Collected data entries:
Genes (788): ABCB1, ABCF1, ABHD2, ABHD6, ACAP3, ACSL3, ACTB, ACTG1, ACVR1C, ADAM10, ADARB2, ADGRV1, ADH5, ADIPOR2, AFDN, AGAP1, AGTPBP1, AK5, AKAP13, AKT2, ALCAM, ALDOA, AMZ1, ANKIB1, ANKRD12, ANKRD44, ANO4, ANP32A, APBB2, APC, APLP1, APPL2, ARAP2, ARHGAP17, ARHGAP21, ARHGAP22, ARHGAP29, ARHGAP5, ARL17B, ARL4C, ARL8A, ARPP19, ARPP21, ASIC2, ASTN2, ATAD2B, ATG4C, ATM, ATN1, ATOX1, ATP1B1, ATP1B2, ATP6AP1, ATP8A1, ATP8B4, ATRNL1, B2M, B3GAT1, B4GALNT4, BAALC, BAZ2B, BBS9, BBX, BCAN, BICC1, BIN1, BMP2K, BMPR1A, BOD1L1, BPTF, BRD10, BRD2, BRD9, BRINP3, BSG, BTBD7, C12orf57, C12orf76, C19orf53, C1GALT1, C6orf62, C8orf34, CA10, CACNA2D1, CACNB2, CADM1, CADPS2, CALD1, CALN1, CAMK2G, CAMK2N1, CANX, CAPZB, CARMIL1, CASK, CAST, CBLN2, CCK, CCN2, CCNY, CDH10, CDH12, CDH13, CDH4, CDH9, CDK19, CELF2, CEMIP, CEP128, CEP164, CEP350, CEP85L, CEP97, CFL1, CHKA, CHN1, CHRM3, CHST11, CIRBP, CKB, CLIP2, CLU, CMTM6, CMYA5, CNOT2, CNR1, CNTN4, CNTN5, CNTNAP2, CNTNAP3B, CNTNAP5, COL11A1, COL25A1, CPD, CPE, CPEB2, CPSF7, CREM, CRIM1, CSGALNACT1, CSMD1, CSMD3, CTNNA1, CTNNA2, CTNNA3, CUX1, CWF19L2, CXXC1, CXXC4, CXXC5, CYFIP1, CYP7B1, DAB1, DCC, DDX3X, DDX5, DENND5A, DGCR6, DGKB, DGKG, DIAPH2, DIP2B, DISP3, DLC1, DLG1, DLGAP1, DMAP1, DNAJB1, DNAJB2, DNAJC6, DNER, DNM3, DOCK4, DOCK9, DOK5, DOT1L, DPP10, DPP6, DPYD, DSCAM, DSCAML1, DSE, DSEL, DTNA, DYNC1LI2, EDF1, EDIL3, EEA1, EEF2, EGR1, EIF1, ELL2, ELMO1, ELOVL5, ELOVL7, ELP3, EML4, ENAH, ENC1, ENO1, ENOX2, EPB41L2, EPHA6, EPS15, ERBB4, ETV5, FAAH, FAM13C, FAM171B, FAT3, FAU, FBXW5, FGF12, FGF14, FGGY, FLT1, FMNL2, FOS, FOXN2, FOXO3, FOXP2, FRMD4A, FRMD5, FSTL5, FTL, FUS, FUT8, FUT9, FYN, GAB1, GAB2, GABARAPL2, GABBR1, GABRA2, GABRB1, GABRG1, GAK, GALNT13, GALNTL6, GANAB, GAREM1, GARRE1, GATD1, GHR, GNA12, GNAI1, GNAO1, GNAS, GNG7, GPC5, GPC6, GPCPD1, GPM6A, GPM6B, GPS2, GREB1L, GRIA4, GRID1, GRID2, GRIK1, GRIK2, GRIK3, GRIK4, GRIN3A, GRM3, GRM7, H3-3B, HDAC9, HIP1, HMGN2, HMGN3, HNRNPA2B1, HNRNPA3, HNRNPH3, HNRNPK, HNRNPL, HNRNPM, HNRNPU, HP1BP3, HPCAL1, HPSE2, HS3ST4, HS6ST3, HSD17B12, HSP90AA1, HSP90B1, HSPA1A, HSPA1B, HSPA8, HSPB1, HSPH1, ID2, IFNAR2, IFT88, IGF2R, IGFBP5, IGSF11, IL1RAPL1, IL1RAPL2, INPP1, INSYN2B, INTS6, INTU, INVS, IQCK, IRF2BPL, IRS2, ITM2B, ITM2C, ITPKC, ITPR2, IWS1, JAM3, JARID2, JUNB, JUND, KANSL1L, KAZN, KCNAB1, KCNC2, KCND2, KCNIP4, KCNQ5, KCTD20, KCTD8, KDM6A, KHDRBS3, KIAA1217, KIF13A, KIF26B, KIF5B, KIRREL3, KLHL1, KLHL20, KLHL24, KLHL4, KMT2C, LAMP2, LAMP5, LAMTOR5, LANCL1, LCORL, LDLRAD4, LGALS1, LGI1, LGI4, LHFPL6, LIMS1, LIMS2, LINC02798, LINGO2, LIPA, LMO3, LPGAT1, LPP, LRP1B, LRRC4C, LRRK2, LRRTM4, LSAMP, LSM14A, LSM7, LUZP2, MAN1A1, MAN2A1, MAP3K5, MAP4, MAP4K4, MAP4K5, MAP7, MAPK4, MAPK8IP1, MARCHF1, MBNL1, MBNL2, MCM3AP, MDGA2, MDM4, MEF2A, MEF2C, MEGF11, MEIS2, MFAP3L, MGAT4C, MGAT5, MINK1, MKNK1, MLEC, MMP16, MOB3B, MSI2, MSN, MT3, MTMR3, MYO16, MYO18A, MYO1D, MYO6, MYO9B, NACA, NAPEPLD, NAV1, NAV2, NCAM2, NCOA7, NCOR2, NEBL, NECAB1, NECTIN3, NELL1, NEO1, NFIA, NFIB, NFIX, NFKB1, NKAIN2, NKTR, NLGN1, NLGN4X, NLGN4Y, NOVA1, NPAS3, NPTXR, NR3C2, NRF1, NRG1, NRG3, NRGN, NRP1, NRXN1, NRXN3, NSMCE2, NSMF, NTM, NTNG1, NTNG2, NUP214, OGFRL1, OOEP, OPCML, OPHN1, OS9, P2RX4, PABPN1, PAM, PAN3, PBRM1, PCBP2, PCDH11Y, PCDH15, PCDH17, PCDH7, PCGF5, PDE1A, PDE1C, PDE3B, PDE4B, PDE7B, PDGFD, PDIA3, PDZD2, PDZRN4, PEAK1, PEBP1, PEX5L, PFDN5, PHACTR1, PHACTR3, PHC2, PHF6, PHIP, PHLPP1, PHYHIPL, PIGN, PIGU, PIM3, PIP4K2A, PITPNC1, PKP4, PLA2G4C, PLCB4, PLCH1, PLCL1, PLP1, PLXDC2, PNPLA7, POGZ, POLR2L, POU6F2, PPARGC1A, PPDPF, PPIA, PPP2R2A, PPP2R2B, PPP2R5A, PPP4R3B, PPP6R3, PREX1, PRKCA, PRKCSH, PRKD1, PRKG1, PRNP, PRP4K, PRUNE2, PSAP, PSD3, PTBP1, PTBP2, PTCHD4, PTGDS, PTGES3, PTMA, PTPN13, PTPRE, PTPRG, PTPRK, PTPRM, PTPRT, QKI, RAD51B, RALGAPA2, RALY, RALYL, RANBP17, RAPGEF1, RASGRF2, RBBP6, RBFOX1, RBMS3, RBMX, RBPJ, RCAN1, REPS1, RERGL, RFX3, RGS12, RGS6, RHPN1, RIN2, RNF130, RNF144A, RNF170, ROBO1, ROBO2, RORA, RORB, RPL10, RPL11, RPL12, RPL13, RPL13A, RPL19, RPL23, RPL23A, RPL24, RPL27A, RPL28, RPL29, RPL31, RPL32, RPL35, RPL36, RPL37, RPL37A, RPL38, RPL8, RPLP1, RPLP2, RPS11, RPS15, RPS16, RPS17, RPS18, RPS19, RPS20, RPS24, RPS25, RPS27A, RPS3, RPS4X, RPS6, RPS6KA2, RPS6KB2, RPS8, RPS9, RPSA, RRAD, RYBP, RYR3, SAMD4A, SCAF11, SCD5, SCGB2B2, SCLT1, SCN1A, SCNN1D, SDC3, SDCBP, SDCCAG8, SDK1, SEC61A1, SEL1L, SELENOW, SEMA3C, SEMA6D, SEPTIN7, SERPINE2, SETX, SEZ6L, SF3B1, SFPQ, SGCD, SGCZ, SGK1, SGMS1, SH3BGRL, SH3D19, SH3GL3, SHC2, SHISA6, SHTN1, SIPA1L3, SLAIN1, SLC17A7, SLC1A2, SLC1A3, SLC20A2, SLC22A15, SLC24A2, SLC27A1, SLC35F1, SLC38A9, SLC39A11, SLC44A1, SLC4A4, SLC4A7, SLC7A5, SLC8A1, SLIT2, SMAD2, SMC1A, SMURF1, SNRNP70, SNTG1, SON, SORBS1, SORCS3, SORL1, SOX5, SPARC, SPARCL1, SPEN, SPOCK1, SPOCK2, SPOCK3, SPRED1, SQSTM1, SREBF2, SRGAP1, SRGAP2, SRP14, SRRM1, SRRM2, SRSF2, ST13, ST18, ST6GAL1, STAG1, STAMBP, STARD13, STARD3, STAT3, STMN1, STMN4, STRN, STXBP4, STXBP6, SUMF1, SUN2, SV2C, SYNDIG1, SYNJ2, SYNPR, SYT1, SYT11, SZT2, TAFA1, TAFA2, TANK, TAOK3, TBC1D22A, TBC1D4, TCEAL4, TDRD3, TENM1, TENM2, TENM3, TESK2, THOC2, TIAM1, TIMM23B, TM7SF2, TMBIM6, TMED10, TMEM132A, TMEM132C, TMEM151A, TMEM163, TMEM259, TMSB10, TMSB4X, TMTC2, TNIK, TNK2, TNR, TNRC18, TOB2, TOX, TPM2, TPPP, TPT1, TRIM2, TRIM24, TRPS1, TSC2, TSC22D2, TSHZ2, TSPAN7, TTC28, TTLL7, TTYH3, TUBA1A, TUBA1B, TUBB2A, TUBB4A, TUT7, UBC, UBL3, UBL5, UNC13C, UNC5C, UNC5D, UPF2, UPF3B, USP40, USP47, UTY, VGF, VSTM2B, WASHC1, WDFY2, WDR41, WSCD1, WWP1, XKR4, XYLT1, YPEL2, YTHDC1, YWHAE, YWHAQ, ZBTB17, ZEB1, ZEB2, ZFAND5, ZFP36L1, ZFPM2, ZFYVE19, ZHX3, ZMAT3, ZMIZ1, ZNF208, ZNF277, ZNF280D, ZNF316, ZNF326, ZNF33A, ZNF365, ZNF428, ZNF521, ZNF577, ZNF804A, ZNF804B, ZNF83, ZNRF2, ZSWIM6, ZSWIM8, ZZZ3
Column: Table_3.XLSX-Neu-mat-Ensemble_id

Paper: PMC7844401 (part 6 of 7)
Source: Rummagene, which extracts columns of genes from supplementary tables. Genes are given as human symbols even where the study used another organism, and not in the table's order.

Genes (6): RXRA, RARA, RXRB, AHR, NR3C1, RARG
Column: ehp16024.nxml-Table_1-Target_gene_symbol_s

Paper: PMC12165737
Paper: PMC7728166
Source: Rummagene, which extracts columns of genes from supplementary tables. Genes are given as human symbols even where the study used another organism, and not in the table's order.

Column: v1.xml-Table_III-Gene
Genes (24): CD81, HLA-DRA, LGALS3, MRC1, S100A8, CXCL3, LAMP1, IL1RN, HLA-A, CCL3L1, CCL4, HLA-B, CTSS, HLA-DRB3, CD44, CD74, CD14, CCL3, CXCL5, MARCO, SH2D1B, CCL18, CXCL8, CXCL2

Column: v1.xml-Table_IV-Gene_Name_EPIC_cg_ID
Genes (6): HLA-B, HLA-DRA, CFB, HLA-A, HLA-DRB3, HLA-DMB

WHAT TO DO
All lines from the one with "Column: v1.xml-Table_IV-Gene_Name_EPIC_cg_ID" to the end of the entries above are to be written out exactly, the first and last included.

WRITTEN ANSWER
Column: v1.xml-Table_IV-Gene_Name_EPIC_cg_ID
Genes (6): HLA-B, HLA-DRA, CFB, HLA-A, HLA-DRB3, HLA-DMB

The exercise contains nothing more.